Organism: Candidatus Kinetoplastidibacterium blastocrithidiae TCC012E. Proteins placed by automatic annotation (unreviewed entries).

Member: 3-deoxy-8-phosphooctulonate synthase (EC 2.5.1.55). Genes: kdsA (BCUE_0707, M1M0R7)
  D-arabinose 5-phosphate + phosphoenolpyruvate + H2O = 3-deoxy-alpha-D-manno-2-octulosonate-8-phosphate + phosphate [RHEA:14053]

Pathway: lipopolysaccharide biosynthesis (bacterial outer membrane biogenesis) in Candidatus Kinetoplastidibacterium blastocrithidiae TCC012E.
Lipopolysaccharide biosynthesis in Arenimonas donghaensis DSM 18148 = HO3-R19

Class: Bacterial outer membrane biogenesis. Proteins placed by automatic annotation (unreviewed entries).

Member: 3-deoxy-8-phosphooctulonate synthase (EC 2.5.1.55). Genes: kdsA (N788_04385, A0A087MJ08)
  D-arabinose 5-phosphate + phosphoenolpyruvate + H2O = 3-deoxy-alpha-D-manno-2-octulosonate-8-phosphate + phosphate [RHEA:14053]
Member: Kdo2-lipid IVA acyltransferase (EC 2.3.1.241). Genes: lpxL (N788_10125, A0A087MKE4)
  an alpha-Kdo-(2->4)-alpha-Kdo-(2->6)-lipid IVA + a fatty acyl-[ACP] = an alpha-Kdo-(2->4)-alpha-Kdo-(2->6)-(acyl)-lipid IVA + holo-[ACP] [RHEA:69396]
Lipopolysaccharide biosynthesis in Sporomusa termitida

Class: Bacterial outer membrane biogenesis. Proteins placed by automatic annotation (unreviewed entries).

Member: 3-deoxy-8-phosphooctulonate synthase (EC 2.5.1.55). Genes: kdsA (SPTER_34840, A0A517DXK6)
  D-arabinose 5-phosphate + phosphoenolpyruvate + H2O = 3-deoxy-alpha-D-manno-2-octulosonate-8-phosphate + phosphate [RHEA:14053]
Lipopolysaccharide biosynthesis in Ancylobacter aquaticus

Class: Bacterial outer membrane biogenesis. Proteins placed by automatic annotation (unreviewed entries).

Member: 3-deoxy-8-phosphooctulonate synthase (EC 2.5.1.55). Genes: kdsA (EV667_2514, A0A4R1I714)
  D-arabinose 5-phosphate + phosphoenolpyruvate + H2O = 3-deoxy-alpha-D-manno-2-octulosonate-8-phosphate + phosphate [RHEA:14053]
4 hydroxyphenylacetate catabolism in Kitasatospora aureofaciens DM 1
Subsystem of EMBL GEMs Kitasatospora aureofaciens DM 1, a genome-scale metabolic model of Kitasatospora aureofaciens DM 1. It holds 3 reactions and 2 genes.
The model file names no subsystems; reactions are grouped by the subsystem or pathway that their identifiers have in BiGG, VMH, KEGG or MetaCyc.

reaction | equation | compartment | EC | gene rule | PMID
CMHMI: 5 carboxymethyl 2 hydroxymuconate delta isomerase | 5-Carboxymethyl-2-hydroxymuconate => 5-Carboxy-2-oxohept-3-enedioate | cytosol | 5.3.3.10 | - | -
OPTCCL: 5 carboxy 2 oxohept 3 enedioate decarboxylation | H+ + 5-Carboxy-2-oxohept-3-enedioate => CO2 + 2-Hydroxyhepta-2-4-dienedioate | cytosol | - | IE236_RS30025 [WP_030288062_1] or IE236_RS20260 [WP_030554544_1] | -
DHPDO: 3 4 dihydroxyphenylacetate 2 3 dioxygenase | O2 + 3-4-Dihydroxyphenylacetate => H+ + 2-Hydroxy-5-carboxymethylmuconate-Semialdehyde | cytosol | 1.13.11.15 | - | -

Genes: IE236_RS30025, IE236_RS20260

____________

Look through the entries above and list every line containing "lipid".

SOLUTION:
Member: Kdo2-lipid IVA acyltransferase (EC 2.3.1.241). Genes: lpxL (N788_10125, A0A087MKE4)
  an alpha-Kdo-(2->4)-alpha-Kdo-(2->6)-lipid IVA + a fatty acyl-[ACP] = an alpha-Kdo-(2->4)-alpha-Kdo-(2->6)-(acyl)-lipid IVA + holo-[ACP] [RHEA:69396]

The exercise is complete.